_Task to carry out_. Say how many lines of the material below contain the word "border", with no other words.

_Information_.
GRAP: innate immunity interactions
Curated in InnateDB. Organism: Homo sapiens.

EPOR interacts with GRAP (physical association). pull down, acute megakaryocytic leukemia cell line, PMID 8647802
GRAP interacts with ABL1 (physical association). anti bait coimmunoprecipitation, lymphocyte, chronic myeloid leukemia cell line, PMID 8647802
GRAP interacts with SOS1 (physical association). pull down, erythroblast, erythroleukemia cell line, PMID 8647802
KIT interacts with GRAP (physical association). pull down, acute megakaryocytic leukemia cell line, PMID 8647802
# GLYR1 (glyoxylate reductase 1 homolog)

Organism: Homo sapiens
Source: CollecTRI2
Regulator class: DNA-binding transcription factor
Content: signed links from curated resources and from text mining of abstracts (ExTRI2); counts in brackets are statements of an increase or a decrease

Activated targets (4):
- ATF2 (activating transcription factor 2): ExTRI2; PMID 16352664
- NANOG (Nanog homeobox): ExTRI2; PMID 33676077
- MAPK14 (mitogen-activated protein kinase 14): ExTRI2 (2 up, 0 down); PMID 16352664
- RIF1 (replication timing regulatory factor 1): ExTRI2; PMID 33676077

Repressed targets (1):
- CDKN1A (cyclin dependent kinase inhibitor 1A): ExTRI2; PMID 32370786
Caption: Conventional PPP. Conventional formulation of the pentose phosphate pathway (PPP) that allows the oxidative branch to produce two NADPH molecules per each molecule of glucose 6-phosphate (G6P). The non-oxidative branch recycles ribose 5-phosphate (R5P) back into G6P for the oxidative branch. R5P is required for the synthesis of nucleotides, RNA, and DNA in support of cell growth while NADPH is needed for biosynthetic reactions and protects against oxidative stress through neutralizing reactive oxygen intermediates (ROI) directly or indirectly via regeneration of reduced glutathione (GSH) from its oxidized form GSSG.
Paper: OXIDATIVE STRESS, INFLAMMATION AND CARCINOGENESIS ARE CONTROLLED THROUGH THE PENTOSE PHOSPHATE PATHWAY BY TRANSALDOLASE. Andras Perl, et al. Trends Mol Med. ;17(7):395-403. PMC3116035, Figure 1
Pathway figure: Conventional PPP
Variants:
- congenital enzyme deficient mutant SI shows phenotype II featuring retention of the brush border enzyme in the cis-Golgi, which is blocked by additional mutantion Q1098P, expression of the resulting mutant SIQ/P in the enzyme deficient mutant cell line can partially restore correct folding, competent intracellular transport, and full enzyme activity at 20°C instead of 37°C due to evolved temperature-sensitivity of the mutant; Homo sapiens [Proepsting 2003]
- mutagenesis of the proton donor residues and the nucleophilic catalyst residues in each SI subunit of the enzyme. All of the mutants reveal expression levels and maturation rates comparable with those of the wild-type species and the corresponding nonmutated subunits are functionally active. Inactivation of one subunit of SI by mutagenesis is not paralleled by loss or reduction in the functional capacity of the other; Homo sapiens [Gericke 2017]
- the sucrase-free mutant lacks the entire sucrase domain and 69 amino acids of the C-terminus of isomaltase domain, the isomaltase function is unaffected by the mutation, sucrase function is missing; Suncus murinus [Takesue 2001]
- D1193N (mutation identified in chronic lymphocytic leukemia patient. Mutation is located in the C-terminal sucrase domain and results in a 25% decrease in activity and decrease of complex glycosylated forms of the mature enzyme); Homo sapiens [Rodriguez 2013]
- D1394E (site-directed mutagenesis of a catalytic residue, the mutant shows reduced maltase activity compared to wild-type); Homo sapiens [Gericke 2017]
- D1500E (site-directed mutagenesis of a catalytic residue, the mutant shows reduced maltase activity compared to wild-type); Homo sapiens [Gericke 2017]
- D1500N (site-directed mutagenesis of a catalytic residue, the mutant shows reduced maltase activity compared to wild-type); Homo sapiens [Gericke 2017]
- D1500S (site-directed mutagenesis of a catalytic residue, the mutant shows reduced maltase activity compared to wild-type); Homo sapiens [Gericke 2017]
- D1500Y (site-directed mutagenesis of a catalytic residue, the mutant shows reduced maltase activity compared to wild-type); Homo sapiens [Gericke 2017]
- D199N (site-directed mutagenesis, active site mutant, highly reduced activity compared to the wild-type enzyme); Bacillus cereus [Watanabe 2001]
- D329N (site-directed mutagenesis, active site mutant, catalytically inactive mutant); Bacillus cereus [Watanabe 2001]
- D505E (site-directed mutagenesis of a catalytic residue, the mutant shows reduced maltase activity compared to wild-type); Homo sapiens [Gericke 2017]
- D604E (site-directed mutagenesis of a catalytic residue, the mutant shows reduced maltase activity compared to wild-type); Homo sapiens [Gericke 2017]
- D604N (site-directed mutagenesis of a catalytic residue, the mutant shows reduced maltase activity compared to wild-type); Homo sapiens [Gericke 2017]
- D604S (site-directed mutagenesis of a catalytic residue, the mutant shows reduced maltase activity compared to wild-type); Homo sapiens [Gericke 2017]
- D604Y (site-directed mutagenesis of a catalytic residue, the mutant shows reduced maltase activity compared to wild-type); Homo sapiens [Gericke 2017]
- E255Q (site-directed mutagenesis, active site mutant, highly reduced activity compared to the wild-type enzyme); Bacillus cereus [Watanabe 2001]
- E257A (site-directed mutagenesis, mutation of a catalytic residue, inactive mutant); Alkalihalophilus pseudofirmus [Wang 2017]
- H103N (site-directed mutagenesis, substrate binding mutant, about 50% reduced activity compared to the wild-type enzyme); Bacillus cereus [Watanabe 2001]
- H328N (site-directed mutagenesis, substrate binding mutant, highly reduced activity compared to the wild-type enzyme); Bacillus cereus [Watanabe 2001]
- L240P (similar to wild-type); Saccharomyces cerevisiae [Deng 2014]
- N342T (site-directed mutagenesis, reduced activity with isomaltose, altered substrate specificity); Bacillus sp. (in: Bacteria) [Noguchi 2003]
- P273G (site-directed mutagenesis, increased activity with trehalose, reduced activity with isomaltose, altered substrate specificity); Bacillus sp. (in: Bacteria) [Noguchi 2003]
- P273G/N342T (site-directed mutagenesis, reduced activity with isomaltose, altered substrate specificity); Bacillus sp. (in: Bacteria) [Noguchi 2003]
- Q1098P (congenital enzyme deficiency causes phenotype II featuring retention of the brush border enzyme in the cis-Golgi, which is blocked by additional mutantion Q1098P, expression of the resulting mutant SIQ/P in the enzyme deficient mutant cell line can partially restore correct folding, competent intracellular transport, and full enzyme activity at 20°C instead of 37°C due to evolved temperature-sensitivity of the mutant); Homo sapiens [Proepsting 2003]
- R279Q (displays substrate specificities and specific activities close to those of isoform Ima2); Saccharomyces cerevisiae [Deng 2014]
- R91T (mutation identified in chronic lymphocytic leukemia patient. Mutation is inserted in a trefoil motif situated N-terminal to the isomaltase domain and results in a 75% decrease in activity and decrease of complex glycosylated forms of the mature enzyme); Homo sapiens [Rodriguez 2013]
- T1680I (mutation identified in chronic lymphocytic leukemia patient. Mutation is located in the C-terminal sucrase domain, leads to decrease of complex glycosylated forms of the mature enzyme); Homo sapiens [Rodriguez 2013]
- W1493C (mutation identified in chronic lymphocytic leukemia patient. Mutation is located in the C-terminal sucrase domain with almost complete loss of activity and decrease of complex glycosylated forms of the mature enzyme); Homo sapiens [Rodriguez 2013]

_Solution to this problem_. 2